§ **Requirement**: Would you write out, word for word, each line of the records below from the top through the one holding "(3) 3-Phospho-D-glyceroyl phosphate"?

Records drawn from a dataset
§ §

Biosynthesis of amino acids - Tigriopus californicus (tidepool copepod)
KEGG pathway tcf01230
Organism: Tigriopus californicus (tidepool copepod) (Eukaryotes > Animals > other Arthropods > Crustaceans)
Only part of this genome's gene assignments is listed here.
Class: Pathway map

This map presents a modular architecture of the biosynthesis pathways of twenty amino acids, which may be viewed as consisting of the core part and its extensions. The core part is the KEGG module for conversion of three-carbon compounds from glyceraldehyde-3P to pyruvate, together with the pathways around serine and glycine. This KEGG module is the most conserved one in the KEGG MODULE database and is found in almost all the completely sequenced genomes. The extensions are the pathways containing the reaction modules RM001, RM033, RM032, and RM002 for biosynthesis of branched-chain amino acids (left) and basic amino acids (bottom), and the pathways for biosynthesis of histidine and aromatic amino acids (top right). It is interesting to note that the so-called essential amino acids that cannot be synthesized in human and other organisms generally appear in these extensions. Furthermore, the bottom extension of basic amino acids appears to be most divergent containing multiple pathways for lysine biosynthesis and multiple gene sets for arginine biosynthesis.

## Glycolysis, core module involving three-carbon compounds (module M00002, complete in this genome)
(1) Glycerone phosphate <=> D-Glyceraldehyde 3-phosphate. D-Glyceraldehyde 3-phosphate <=> Glycerone phosphate (R01015, EC 5.3.1.1). Catalysed by triosephosphate isomerase (TIM): Tpi (131881734).
(2) D-Glyceraldehyde 3-phosphate <=> 3-Phospho-D-glyceroyl phosphate. D-Glyceraldehyde 3-phosphate + Orthophosphate + NAD+ <=> 3-Phospho-D-glyceroyl phosphate + NADH + H+ (R01061, EC 1.2.1.12). Catalysed by glyceraldehyde 3-phosphate dehydrogenase (phosphorylating): 131888067, 131892633.
(3) 3-Phospho-D-glyceroyl phosphate <=> 3-Phospho-D-glycerate. ATP + 3-Phospho-D-glycerate <=> ADP + 3-Phospho-D-glyceroyl phosphate (R01512, EC 2.7.2.3). Catalysed by phosphoglycerate kinase: Pgk (131893264).
(4) 3-Phospho-D-glycerate <=> 2-Phospho-D-glycerate. 2-Phospho-D-glycerate <=> 3-Phospho-D-glycerate (R01518, EC 5.4.2.11). Catalysed by 2,3-bisphosphoglycerate-dependent phosphoglycerate mutase: 131883197, 131886290.
(5) 2-Phospho-D-glycerate <=> Phosphoenolpyruvate. 2-Phospho-D-glycerate <=> Phosphoenolpyruvate + H2O (R00658, EC 4.2.1.11). Catalysed by enolase 1/2/3: Eno (131884266).
(6) Phosphoenolpyruvate => Pyruvate. ATP + Pyruvate <=> ADP + Phosphoenolpyruvate (R00200, EC 2.7.1.40). Catalysed by pyruvate kinase: 131884415.

## Pentose phosphate pathway, non-oxidative phase, fructose-6P => ribose-5P (module M00007, complete in this genome)
(1) D-Fructose 6-phosphate + D-Glyceraldehyde 3-phosphate <=> D-Erythrose 4-phosphate + D-Xylulose 5-phosphate (R01067, EC 2.2.1.1). Catalysed by transketolase: 131892862.
(2) D-Erythrose 4-phosphate + D-Fructose 6-phosphate <=> Sedoheptulose 7-phosphate + D-Glyceraldehyde 3-phosphate. Sedoheptulose 7-phosphate + D-Glyceraldehyde 3-phosphate <=> D-Erythrose 4-phosphate + D-Fructose 6-phosphate (R08575, EC 2.2.1.2). Catalysed by transaldolase: Taldo (131892879).
(3) Sedoheptulose 7-phosphate + D-Glyceraldehyde 3-phosphate <=> D-Ribose 5-phosphate + D-Xylulose 5-phosphate (R01641, EC 2.2.1.1). Catalysed by transketolase: 131892862.
(4) D-Xylulose 5-phosphate <=> D-Ribulose 5-phosphate. D-Ribulose 5-phosphate <=> D-Xylulose 5-phosphate (R01529, EC 5.1.3.1). Catalysed by ribulose-phosphate 3-epimerase: Rpe (131887686).
(5) D-Ribulose 5-phosphate <=> D-Ribose 5-phosphate. D-Ribose 5-phosphate <=> D-Ribulose 5-phosphate (R01056, EC 5.3.1.6). Catalysed by ribose 5-phosphate isomerase A: Rpi (131888855).

## Cysteine biosynthesis, homocysteine + serine => cysteine (module M00338, complete in this genome)
(1) L-Serine + L-Homocysteine => L-Cystathionine. L-Serine + L-Homocysteine <=> L-Cystathionine + H2O (R01290, EC 4.2.1.22). Catalysed by cystathionine beta-synthase: 131884137.
(2) L-Cystathionine => L-Cysteine. L-Cystathionine + H2O <=> L-Cysteine + Ammonia + 2-Oxobutanoate (R01001, EC 4.4.1.1). Catalysed by cystathionine gamma-lyase: 131881508.

## Proline biosynthesis, glutamate => proline (module M00015, complete in this genome)
(1) L-Glutamate => L-Glutamyl 5-phosphate. ATP + L-Glutamate <=> ADP + L-Glutamyl 5-phosphate (R00239, EC 2.7.2.11). Catalysed by delta-1-pyrroline-5-carboxylate synthetase: P5CS (131880109).
(2) L-Glutamyl 5-phosphate => L-Glutamate 5-semialdehyde. L-Glutamate 5-semialdehyde + Orthophosphate + NADP+ <=> L-Glutamyl 5-phosphate + NADPH + H+ (R03313, EC 1.2.1.41). Catalysed by delta-1-pyrroline-5-carboxylate synthetase: P5CS.
(3) L-Glutamate 5-semialdehyde => (S)-1-Pyrroline-5-carboxylate. L-Glutamate 5-semialdehyde <=> (S)-1-Pyrroline-5-carboxylate + H2O (R03314). Non-enzymatic.
(4) (S)-1-Pyrroline-5-carboxylate => L-Proline. Reaction R01251. No gene of this genome is placed on this step.

## Formaldehyde assimilation, ribulose monophosphate pathway (module M00345, partly present)
(1) D-Ribulose 5-phosphate + Formaldehyde <=> D-arabino-Hex-3-ulose 6-phosphate. Reaction R05338. No gene of this genome is placed on this step.
(2) D-arabino-Hex-3-ulose 6-phosphate <=> D-Fructose 6-phosphate. Reaction R05339. No gene of this genome is placed on this step.
(3) D-Fructose 6-phosphate <=> D-Fructose 1,6-bisphosphate. ATP + D-Fructose 6-phosphate <=> ADP + D-Fructose 1,6-bisphosphate (R00756, EC 2.7.1.11). Catalysed by 6-phosphofructokinase 1: Pfk (131889496).
(4) D-Fructose 1,6-bisphosphate <=> D-Glyceraldehyde 3-phosphate. D-Fructose 1,6-bisphosphate <=> Glycerone phosphate + D-Glyceraldehyde 3-phosphate (R01068, EC 4.1.2.13). Catalysed by fructose-bisphosphate aldolase, class I: 131881059, Ald1 (131891009); fructose-bisphosphate aldolase, class II: 131880024.

## Further reactions
  Pyruvate => (S)-2-Acetolactate. (S)-2-Acetolactate + CO2 <=> 2 Pyruvate (R00226, EC 2.2.1.6). Catalysed by acetolactate synthase I/II/III large subunit: 131879373.
  3-Methyl-2-oxobutanoic acid <=> L-Valine. L-Valine + 2-Oxoglutarate <=> 3-Methyl-2-oxobutanoic acid + L-Glutamate (R01214, EC 2.6.1.42). Catalysed by branched-chain amino acid aminotransferase: Bcat (131881984).
  2-Oxobutanoate => (S)-2-Aceto-2-hydroxybutanoate. Pyruvate + 2-Oxobutanoate <=> (S)-2-Aceto-2-hydroxybutanoate + CO2 (R08648, EC 2.2.1.6). Catalysed by acetolactate synthase I/II/III large subunit: 131879373.
  (S)-3-Methyl-2-oxopentanoic acid <=> L-Isoleucine. L-Isoleucine + 2-Oxoglutarate <=> (S)-3-Methyl-2-oxopentanoic acid + L-Glutamate (R02199, EC 2.6.1.42). Catalysed by branched-chain amino acid aminotransferase: Bcat.
  LL-2,6-Diaminoheptanedioate <=> meso-2,6-Diaminoheptanedioate (R02735, EC 5.1.1.7). Catalysed by diaminopimelate epimerase: 131887247.
  meso-2,6-Diaminoheptanedioate => L-Lysine. meso-2,6-Diaminoheptanedioate <=> L-Lysine + CO2 (R00451, EC 4.1.1.20). Catalysed by diaminopimelate decarboxylase: 131887259.
  L-Homocysteine => L-Methionine. 5-Methyltetrahydrofolate + L-Homocysteine <=> Tetrahydrofolate + L-Methionine (R00946, EC 2.1.1.13). Catalysed by 5-methyltetrahydrofolate--homocysteine methyltransferase: 131889995.
  L-Threonine => 2-Oxobutanoate. L-Threonine <=> 2-Oxobutanoate + Ammonia (R00996, EC 4.3.1.19). Catalysed by threonine dehydratase: 131886158; L-serine/L-threonine ammonia-lyase: 131891880.
  L-Arginine => L-Ornithine + Urea. L-Arginine + H2O <=> L-Ornithine + Urea (R00551, EC 3.5.3.1). Catalysed by arginase: arg (131891001).
  Phenylpyruvate => L-Phenylalanine. L-Phenylalanine + 2-Oxoglutarate <=> Phenylpyruvate + L-Glutamate (R00694, EC 2.6.1.1). Catalysed by aspartate aminotransferase, cytoplasmic: 131881047, Got1 (131884448), 131889732; aspartate aminotransferase, mitochondrial: Got2 (131885163).
  3-(4-Hydroxyphenyl)pyruvate => L-Tyrosine. L-Tyrosine + 2-Oxoglutarate <=> 3-(4-Hydroxyphenyl)pyruvate + L-Glutamate (R00734, EC 2.6.1.1). Catalysed by aspartate aminotransferase, cytoplasmic: 131881047, Got1, 131889732; aspartate aminotransferase, mitochondrial: Got2.
  Oxaloacetate + Acetyl-CoA => Citrate. Citrate + CoA <=> Acetyl-CoA + H2O + Oxaloacetate (R00351, EC 2.3.3.1). Catalysed by citrate synthase: kdn (131882486).
  D-Ribose 5-phosphate => 5-Phospho-alpha-D-ribose 1-diphosphate. ATP + D-Ribose 5-phosphate <=> AMP + 5-Phospho-alpha-D-ribose 1-diphosphate (R01049, EC 2.7.6.1). Catalysed by ribose-phosphate pyrophosphokinase: Prps (131878396), 131880874.
  Pyruvate => Oxaloacetate. ATP + Pyruvate + HCO3- <=> ADP + Orthophosphate + Oxaloacetate (R00344, EC 6.4.1.1). Catalysed by pyruvate carboxylase: PCB (131884131).
  L-Aspartate <=> Oxaloacetate. L-Aspartate + 2-Oxoglutarate <=> Oxaloacetate + L-Glutamate (R00355, EC 2.6.1.1). Catalysed by aspartate aminotransferase, cytoplasmic: 131881047, Got1, 131889732; aspartate aminotransferase, mitochondrial: Got2.
  L-Aspartate => L-Asparagine. ATP + L-Aspartate + L-Glutamine + H2O <=> AMP + Diphosphate + L-Asparagine + L-Glutamate (R00578, EC 6.3.5.4). Catalysed by asparagine synthase (glutamine-hydrolysing): AsnS (131887221).
  L-Glutamate => L-Glutamine. ATP + L-Glutamate + Ammonia <=> ADP + Orthophosphate + L-Glutamine (R00253, EC 6.3.1.2). Catalysed by glutamine synthetase: Gs2 (131888336).
  L-Serine => Pyruvate. L-Serine <=> Pyruvate + Ammonia (R00220, EC 4.3.1.17, 4.3.1.19). Catalysed by threonine dehydratase: 131886158; L-serine/L-threonine ammonia-lyase: 131891880.
  2-Oxoglutarate <=> L-Glutamate. L-Alanine + 2-Oxoglutarate <=> Pyruvate + L-Glutamate (R00258, EC 2.6.1.2). Catalysed by alanine transaminase: 131885141.
  L-Phenylalanine => L-Tyrosine. Tetrahydrobiopterin + L-Phenylalanine + Oxygen <=> Dihydrobiopterin + L-Tyrosine + H2O (R01795, EC 1.14.16.1). Catalysed by phenylalanine-4-hydroxylase: 131878039.
  L-Leucine <=> 4-Methyl-2-oxopentanoate. L-Leucine + 2-Oxoglutarate <=> 4-Methyl-2-oxopentanoate + L-Glutamate (R01090, EC 2.6.1.42). Catalysed by branched-chain amino acid aminotransferase: Bcat.

## Other genes on the map
  131887265: glutamate synthase (NADH) [K00264; EC 1.4.1.14]

## Modules complete in this genome
  Cysteine biosynthesis, homocysteine + serine => cysteine (M00338)
  Citrate cycle, first carbon oxidation, oxaloacetate => 2-oxoglutarate (M00010)
  Glycolysis, core module involving three-carbon compounds (M00002)
  PRPP biosynthesis, ribose-5P => PRPP (M00005)
  Pentose phosphate pathway, non-oxidative phase, fructose-6P => ribose-5P (M00007)
  Proline biosynthesis, glutamate => proline (M00015)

§ §

§ **Task answer**:
Biosynthesis of amino acids - Tigriopus californicus (tidepool copepod)
KEGG pathway tcf01230
Organism: Tigriopus californicus (tidepool copepod) (Eukaryotes > Animals > other Arthropods > Crustaceans)
Only part of this genome's gene assignments is listed here.
Class: Pathway map

This map presents a modular architecture of the biosynthesis pathways of twenty amino acids, which may be viewed as consisting of the core part and its extensions. The core part is the KEGG module for conversion of three-carbon compounds from glyceraldehyde-3P to pyruvate, together with the pathways around serine and glycine. This KEGG module is the most conserved one in the KEGG MODULE database and is found in almost all the completely sequenced genomes. The extensions are the pathways containing the reaction modules RM001, RM033, RM032, and RM002 for biosynthesis of branched-chain amino acids (left) and basic amino acids (bottom), and the pathways for biosynthesis of histidine and aromatic amino acids (top right). It is interesting to note that the so-called essential amino acids that cannot be synthesized in human and other organisms generally appear in these extensions. Furthermore, the bottom extension of basic amino acids appears to be most divergent containing multiple pathways for lysine biosynthesis and multiple gene sets for arginine biosynthesis.

## Glycolysis, core module involving three-carbon compounds (module M00002, complete in this genome)
(1) Glycerone phosphate <=> D-Glyceraldehyde 3-phosphate. D-Glyceraldehyde 3-phosphate <=> Glycerone phosphate (R01015, EC 5.3.1.1). Catalysed by triosephosphate isomerase (TIM): Tpi (131881734).
(2) D-Glyceraldehyde 3-phosphate <=> 3-Phospho-D-glyceroyl phosphate. D-Glyceraldehyde 3-phosphate + Orthophosphate + NAD+ <=> 3-Phospho-D-glyceroyl phosphate + NADH + H+ (R01061, EC 1.2.1.12). Catalysed by glyceraldehyde 3-phosphate dehydrogenase (phosphorylating): 131888067, 131892633.
(3) 3-Phospho-D-glyceroyl phosphate <=> 3-Phospho-D-glycerate. ATP + 3-Phospho-D-glycerate <=> ADP + 3-Phospho-D-glyceroyl phosphate (R01512, EC 2.7.2.3). Catalysed by phosphoglycerate kinase: Pgk (131893264).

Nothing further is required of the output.